Zalewski, who grew up in Hayward working at the summer lumberjack championships, says there has been a dramatic improvement in the quality of equipment. “Huge,” she says. “The average person looking at it would never know it though.”

The blades appear silver in color. They shine in the sunlight. They are sharp. One-person and two-person saws feature teeth that resemble those belonging to a great white shark. The improving Stihl utensils contributes to speedier times cutting the round discs off logs and in splitting wood blocks. Winning times are measured in seconds.

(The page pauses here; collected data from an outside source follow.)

BCA3, BCAT-1, BCAT-2, BCAT3, BCCP2, BEE2, BG3, BGAL14, BGAL15, BGAL2, BGAL5, BGL2, BGLU1, BGLU15, BGLU16, BGLU25, BGLU27, BGLU28, BGLU29, BGLU3, BGLU42, BGLU43, BGLU44, BGLU45, BGLU47,
BGLU7, bHLH071, BHLH100, BHLH101, bHLH38, bHLH39, BIG, BIGYIN, BIK1, BIN4, BIO1, BIP3, BIR1, BLH11, BLH3, BLH4, BMY3, BNQ2, BNS, BON1, BON3, BOR4, BOR5, BPC5, BPC7,
BPEp, BR6OX1, BR6OX2, BRC1, BRG1, BRL1, BRL2, BRX-LIKE3, BSK11, BSK3, BSK5, BSL1, BST1, BSU1, BT1, BT2, BTS, BUD2, bZIP3, BZIP34, bZIP43, bZIP52, CA1, CA2, CAB1,
CAC2, CAD1, CAD5, CAF2, CALS1, CAM2, CAM3, CAND1, Cand6, Cand8, CARA, CASP, CAT1, CAT2, CAT9, CAX2, CAX5, CAX6, CB5-C, CB5LP, CBL10, CBL7, CBL9, CCD7, CcdA,
CCR1, CCR2, CCT, cdc2cAt, CDI, CDL1, CDPK6, CEL3, CER3, CER7, CERK1, CESA1, CESA4, CESA6, CFM2, CFM3A, CGL1, CHAL, ChiC, ChlAKR, CHR8, CHX10, CHX11, CHX12, CHX16,
CHX2, CHX3, CHX6B, CHX9, CIA2, CID13, CID9, CIL, CINV2, CIP111, CIP7, CIPK17, CIPK20, CIPK21, CIPK22, CIPK23, CIPK3, CIPK5, CK1, CKI1, CKS1, CKS2, CKX1, CKX3, CLC-A,
CLC-E, CLE13, CLE26, CLH2, CLPB2, CLPB3, CLPP4, CLS, CLUB, CML11, CML38, CML41, CMPG1, CNGC15, CNGC17, CNGC6, CNGC7, CNGC9, COBL11, COL1, COP1, COR27, COR413-PM1, CORI3, COX10,
CP29, CP31B, CPK1, CPK14, CPK16, CPK17, CPK2, CPK25, CPK29, CPK33, CPK34, CPK5, CPK9, CPL2, CPL5, CPN60B, Cpn60beta2, CPSF160, cPT8, cPT9, CPUORF7, CPZ, CR88, CRD1, CRF1,
CRF4, CRK15, CRK20, CRK23, CRK27, CRK32, CRK39, CRK5, CRK7, CRL, CRR42, CRTISO, CSA1, CSLA02, CSLB01, CSLB02, CSLB04, CSLB06, CSLC04, CSLD1, CSLD3, CSLE1, CSLG1, CSN5A, CSN5B,
CSP41A, CSY1, CTC1, CUC1, CUL1, CUL2, CW9, cwINV6, CXE16, CXE5, CYCA2;3, CYCA2;4, CYCB2;1, CYCB2;4, CYCB3;1, CYCD4;2, CYCP4;1, CYL1, CYP5, CYP59, CYP702A8, CYP705A1, CYP705A12, CYP705A2, CYP705A20,
CYP705A22, CYP705A23, CYP705A3, CYP705A5, CYP705A8, CYP705A9, CYP707A1, CYP707A2, CYP707A3, CYP707A4, CYP708A1, CYP709B2, CYP709B3, CYP710A1, CYP711A1, CYP714A2, CYP718, CYP71A20, CYP71A21, CYP71B10, CYP71B20, CYP71B22, CYP71B26, CYP71B32, CYP71B33,
CYP71B34, CYP71B35, CYP71B36, CYP71B37, CYP71B38, CYP71B5, CYP71B9, CYP721A1, CYP72A7, CYP76C5, CYP76C6, CYP78A5, CYP79C1, CYP79F2, CYP81D11, CYP81D8, CYP82C2, CYP82C3, CYP83A1, CYP86A1, CYP86C1, CYP86C2, CYP86C3, CYP89A6, CYP89A9,
CYP94B2, CYP94D1, CYP96A11, CYP96A12, CYP96A14P, CYP96A5, CYP97B3, CYP98A3, CYP98A9, CYS1, CYSA, CYSB, CYTC-1, D27, D2HGDH, DAA1, DAR3, DAR4, DAR6, DAW1, DAYSLEEPER, DAZ2, DCL2, DCL3, DD46,
DDB1A, DDB2, DEAR2, DEG15, DEG8, DFD, DGAT3, DGD1, DGL, DIM1A, DIN4, DIN9, DL1C, DLAH, DMP7, DND1, DOF2, DOF4.4, DOF6, DOG1, DOGT1, DREB2B, DRG1, DRM1, DRM2,
DRP4A, DRP4D, DSEL, DTX1, DUF 10, DUR3, DYT1, DYW1, E13L3, EARLI1, EB1a, EB1B, EBS3, EC1.2, EC1.3, EC1.4, EC1.5, ECB2, ECT6, ECT8, EDA1, EDA16, EDA2, EDA36, EDA39,
EDL2, EDS1, EDS16, EDS5, EGL3, EGY1, EICBP.B, EID1, EIF2 ALPHA, EIF2 GAMMA, EIF4A-2, eIF6B, EIL1, EIL2, EIN4, ELP1, EM1, EMB1006, EMB1030, EMB1080, emb1138, emb1187, emb1417, EMB1674, EMB1687,
emb1688, emb1692, EMB2107, emb2204, EMB2271, emb2394, emb2410, EMB2421, emb2731, emb2742, EMB2744, EMB2752, EMB2763, EMB2770, EMB2771, EMB2820, EMB3012, EMB3123, EMB3126, EMB3136, EMB506, EME1B, EML1, ENDO3, ENOC,
ENODL12, ENODL6, ENP, EOL1, EP1, EPR1, ERCC1, ERD14, ERD2, ERF1-2, ERF12, ERF15, ERF8, ESC, ESL1, ESP, ETC1, ETP2, ETR2, ETT, EULS3, EXL2, EXL6, EXLA1, EXLA2,
EXLA3, EXO70A2, EXO70E1, EXO70H1, EXO70H3, EXPA1, EXPA10, EXPA11, EXPA14, EXPA15, EXPA17, EXPA19, EXPA9, EXT13, EXT3, FAAH, FAB1, FAB1A, FAB1B, FAD2, FAD3, FAD7, FAF1, FAF2, FAF3,
FAR1, FAR6, FAR8, FAS4, FASS, FBH1, FBH4, FBP7, FBS1, FBS3, FD, Fes1B, FH19, FH3, FHY3, FIP2, FKD1, FKGP, FLA12, FLA7, FLA9, FLN2, FLS1, FLS2, FLU,
FMO GS-OX3, FNR1, FPS2, FRA8, FRB1, FRL1, FRO1, FT, FTIP1, FTSH12, FTSH6, FU, FUT11, FUT8, FZL, FZR2, G18F, G2484-1, G3Pp2, G3Pp3, GA1, GA2, GA20OX1, GALS2, GAMMA CAL2,
GAMMA-TIP, GAPA, GATB, GATL10, GAUT15, GAUT6, GAUT7, GBF6, GC1, GCS1, GCT, GDAP1, GDC1, GDI2, GEA6, GER1, GER3, GEX1, GEX3, GGPS4, GGT2, GH3.17, GH3.3, GH9A1, GH9A3,
GH9B10, GH9B11, GH9B12, GH9B13, GH9B14, GH9B5, GH9B6, GH9B9, GH9C2, GHS1, GIP2, GL22, GL3, GlcNAc1pUT1, GLIP3, GLIP4, GLIP6, GLN1.3, GLN1;4, GLP10, GLP9, GLR2.3, GLR2.7, GLR2.8, GLR2.9,
GLR3.5, GLU2, GLYI8, GMI1, GNA1, GNL2, GOX1, GPAT1, GPAT6, GPAT8, GPT2, GPX3, GRF4, GRF5, GRF8, GRP3S, GRXS13, GSH2, GSL03, GSL04, GSL05, GSL12, GSNAP, GSO1, GSO2,
GSR2, GSTF12, GSTF2, GSTL1, GSTU18, GSTU5, GT13, GT2, GTG1, GulLO1, GulLO6, GulLO7, GUN5, GUS2, GXMT1, HA11, HA3, HA6, HA8, HAC12, HAC2, HAF2, HAK5, HAM2, HAT1,
HB-1, HB-7, HB1, HB22, HB34, HBI1, HBT, HCA2, HCAR, HCC2, HCD1, HCEF1, HCF173, HCS2, HCT, HDA18, HDA9, HDG1, HDG3, HDG4, HDG7, HEME2, hemf2, HEN2, HINT 2,
HIR1, HIT1, HKL1, HKT1, HMA2, HMA3, HMA4, HMG1, HMGS, HO4, Hop3, HR3, HR4, Hrd1A, HSD5, HSF4, HSFA2, HSFA6A, HSFA9, HSFB4, HSP60-2, HSP90.1, HSP93-III, HT1, HTA7,
HTH, HUB1, HVA22B, HVA22E, HVA22G, HVT1, HY5, IAA10, IAA18, IAA19, IAA2, IAA30, IAA32, IBR1, IBS1, IDD12, IDD5, IDH1, IGMT5, IIL1, ILL5, ILL6, IMPA-2, IMPA-5, IMPA-6,
IMPA-7, IMPL1, INT3, IOS1, IPT1, IPT7, IPT8, IQD10, IQD25, IRX1, IRX3, ISA3, ISI1, ISPF, IWS1, IWS2, J8, JAC1, JAL23, JAL34, JAZ11, KAC1, KAK, KAS III, KAT3,
KCR2, KCS16, KCS19, KCS3, KCS8, KDTA, KEU, KLCR2, KMS1, KNAT1, KNAT4, KOB1, KOM, KOR2, KP1, KPL, KRP6, KT1, KT2/3, KT5, LAC10, LAC12, LAC17, LACS2, LAP1,
LARP1a, LARP6a, LAS1, LAZ5, LBA1, LBD13, LBD14, LBD15, LBD16, LBD21, LBD25, LBD31, LBD7, LCBK1, LCR11, LCR15, LCR33, LCR4, LCR47, LCR49, LCR52, LCR64, LCR66, LCR67, LCV3,
LDA, LDL2, LDL3, LEA, LFR, LGO, LGT5, LGT8, LHCA4, LHT1, LHT2, LINC3, LIP1, LOG5, LON2, LON3, LOS1, LOV1, LOX1, LOX2, LOX3, LOX5, LOX6, LPA1, LPA2,
LPD1, LPP3, LPP4, LPPepsilon2, LQY1, LrgB, LSH4, LTP3, LTPG2, LUL2, LUP1, LUP5, LURP1, LUT1, LYK3, MAK10, MAKR4, MAMI, MAN6, MAP1D, MAP3KA, MAP65-1, MAP65-2, MAP65-8, MAPKKK16,
MAPKKK17, MAPKKK18, MAPKKK19, MAPKKK20, MAPKKK9, MBD7, MBF1C, MBR2, MC3, MC5, MCA2, MCT1, MDAR1, MEB2, MED19A, MEE13, MEE27, MEE29, MEE3, MEE51, MEE55, MEE57, MEE8, MEE9, MEF18,
MEI1, MEKK3, MES10, MES11, MES14, MES8, MET18, MGDC, MHK, MIM, MIOX5, MIPS2, MIR156h, MIR159b, MIR166f, MIR171a, MIR396a, MIR400, MIR413, MIR416, MIR447c, MIR823, MIR835, MIR840, MIR842,
MIR858a, MIR860, MIR862, MIR863, MIR866, MKK10, MKK8, ML4, MLO10, MLO14, MLO3, MLO6, MLP168, MNS2, MO1, MORF3, MP, MPK15, MPK18, MPK20, MPK9, MPPalpha, MRD1, MRLK, MS2,
MSH6, MSL4, MSL5, MSL9, MSS1, MT2A, MT2B, mtACP2, mtLPD2, MTM1, MTO2, MUG4, MUM2, MUM4, MUS81, MVD1, MYA1, MYA2, MYB10, MYB107, MYB113, MYB120, MYB17, MYB19, MYB20,
MYB28, MYB3, MYB30, MYB305, MYB36, MYB3R-4, MYB59, MYB60, MYB67, MYB68, MYB7, MYB78, MYB79, MYB83, MYB86, MYB98, MYBL2, MYR1, MYR2, NAC001, NAC007, NAC010, NAC011, NAC012, NAC014,
NAC015, NAC023, NAC036, NAC038, NAC045, NAC046, NAC047, NAC050, NAC058, NAC063, NAC069, NAC073, NAC074, NAC075, NAC076, NAC077, NAC082, NAC084, NAC085, NAC090, NAC093, NAC094, NAC095, NAC097, NAC3,
NAC6, NADP-ME1, NADP-ME3, NAGK, NAK, NAKR1, NAP12, NAR1, NBR1, NCED3, NCED5, NCED9, NDA2, NDB2, NdhO, NdhT, NDR1, NDT1, NEK3, NEK5, Nek7, NET1A, NET1B, NET1C, NET2B,
NET4B, NF-YA10, NF-YA4, NF-YA7, NF-YA9, NFS1, NHL2, NHL8, NHX1, NHX2, NHX4, NIG1, NIH, NIP4;2, NIP5;1, NIT3, NLP1, NMT1, NMT2, NOA1, NOL, NOV, NP1, NP3, NPC3,
NPH3, NPH4, NPL41, NPQ1, NPQ4, NPR4, NPY3, NPY4, NPY5, NQR, NRAMP1, NRPB10, NRPB3, NRPB6A, NRPC1, NRPD1B, NRT1.5, NRT1:2, NRT2.3, NRT2.6, NSH3, NSH4, NSP4, NTL, NUA,
NUB, NUC, NUDT16, NUDT22, NUDT24, NUDT6, NUDT7, NUDT8, NUP1, OBP2, OBP3, OCT6, OEP16-1, OFP2, OFP3, OFP7, OLI2, OPT5, OPT8, OPT9, ORC3, ORC5, ORP2B, OXA1, OZS1,
p24beta2, p24delta5, PA2, PAB2, PAB5, PAB8, PAD2, PAH2, PAL1, PAL3, PANC, PAO3, PAP1, PAP13, PAP15, PAP18, PAP25, PAP6, PAR1, PAT1, PBA1, PBCP, pBRP2, PBS1, PBS3,
PCFS4, PCR1, PCR11, PCS2, PDCB3, PDE320, PDF1B, PDF2, PDK1, PECT1, PEN2, PERK11, PERK15, PERK5, PES1, PES2, PEX11C, PEX11E, PEX12, PEX19-2, PEX5, PFK3, PFK7, PGK1, PGL1,
PGM3, PGN, PGP1, PGSIP4, PHB1, PHE1, PHO1, PHO1;H1, PHO2, PHOS32, PHOS34, PHOT1, Phox3, PHR1, PHR2, PHS1, PHT1;2, PHYD, PHYE, PI-4KBETA2, PIA1, PID, PIF3, PIFI, PIN3,
PIN8, PIP5K1, PIP5K2, PIR121, PIRL1, PIRL2, PIRL5, PIRL9, PIS1, PIT1, PKDM7D, PKS2, PLA2-GAMMA, PLC1, PLC8, PLDALPHA3, PLDBETA2, PLDP1, PLDP2, PLL2, PLL3, PLS, PLT2, PMAT2, PME1,
PME5, PMI2, PMT1, PMT2, PMT6, PMZ, PNP-A, POK2, PP2-A8, PP2-B2, PP2-B5, PP2-B8, PP2AA2, PP2C5, PPa3, PPAN, PPC3, PPC4, PPD6, PPDK, pPLAIIIbeta, PPT1, PRA1.B6, PRA1.G2, PRE5,
PrfB3, PRK, PRK3, PRK6, PRMT10, PRN, PRP1, PRPS20, PRR9, PRS2, PSAG, PSAH-1, PSAH2, PSAT, PSBO1, PSBO2, PSBQ-2, PSBTN, PSKR2, PSL4, PTAC12, PTAC16, PTAC17, PTAC5, PTAC6,
PTR1, PTR4, PTR6, PUB14, PUB19, PUB54, PUB9, PUM10, PUM11, PUM13, PUM14, PUM15, PUM20, PUM23, PUM7, PUM8, PUM9, PUP16, PUP19, PUP2, PWD, PYR6, QRT2, QUA1, RA-5,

Like anything else, becoming good at these events requires practice. When she was much younger, Zalewski, who has won a record 10 lumberjack All-Around Lady Jill titles, thought she had a handle on her events. A sager chopper told her, “When you’re at 5,000 blocks, you’ll know your event.”

Timbersports

One aspect of both Stihl and Hayward competitions is the attraction of youngsters to the athletes. Just as in any other pro sport, the fans seek souvenirs. They gravitate to acquiring the cut wood discs remaining after a log is sliced and seek autographs on them.

Zalewski loves that. She saves some special discs herself, personal memorabilia trophies. But she hasn’t scooped up sawdust and stored it in Tupperware.“It just gets swept into the fire and burned,” she says.

Scheer, now 40, is a real estate developer as well as a wood whacker. He weighs about 200 pounds, on the smaller side for chopping and slicing. As a youth, he did almost every event in exhibitions and used to think size made the man in sawing and chopping. He bulked up to about 220 around 2015 when he began emphasizing cutting, but then trimmed down, improved his technique and in 2019 became Stihl’s US all-around champion by accumulating points in three chopping and three sawing events. “I had a good base to build on,” Scheer says. “I can swing the axe just as hard.”

There is something satisfying about man teaming with steel to dismember the wood. “The chips fly,” Scheer says. “I love the feeling of knowing I took a block of wood apart.